One subsystem of KBase model GCF_000017425.1, a genome-scale metabolic model of Bacillus cytotoxicus NVH 391-98: 5 reactions and 5 genes.
The model file names no subsystems; reactions are grouped by the subsystem or pathway that their identifiers have in BiGG, VMH, KEGG or MetaCyc.

1. ammonium-hydroxide:NADP+ oxidoreductase, EC 1.6.6.-, 1.7.1.15, 1.7.1.4
   3 NADH + 5 H+ + Nitrite => 2 H2O + 3 NAD + NH3  (cytosol)
   Genes: nirB [BCER98_RS01215] and nirD [BCER98_RS01210]

2. carbonate hydro-lyase (carbon-dioxide-forming), EC 4.2.1.1
   H+ + H2CO3 <=> H2O + CO2  (cytosol)
   Genes: BCER98_RS05990 and BCER98_RS17415

3. nitric oxide, NAD(P)H2:oxygen oxidoreductase, EC 1.14.12.17
   NADH + 2 O2 + 2 NO <=> NAD + H+ + 2 Nitrate  (cytosol)
   Genes: hmpA [BCER98_RS06305]

4. nitric oxide, NADPH2:oxygen oxidoreductase, EC 1.14.12.17
   NADPH + 2 O2 + 2 NO <=> NADP + H+ + 2 Nitrate  (cytosol)
   Genes: hmpA [BCER98_RS06305]

5. Nitrite reductase (NAD(P)H), EC 1.7.1.4
   3 NADPH + 5 H+ + Nitrite => 2 H2O + 3 NADP + NH3  (cytosol)
   Genes: nirB [BCER98_RS01215] or nirD [BCER98_RS01210]

Genes: nirB, nirD, BCER98_RS05990, BCER98_RS17415, hmpA

Subsystem: Nitrogen metabolism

● **Directions for this task**
Every line above in which the word "Nitrate" is present must be copied into the answer.

● **Output**
   NADH + 2 O2 + 2 NO <=> NAD + H+ + 2 Nitrate  (cytosol)
   NADPH + 2 O2 + 2 NO <=> NADP + H+ + 2 Nitrate  (cytosol)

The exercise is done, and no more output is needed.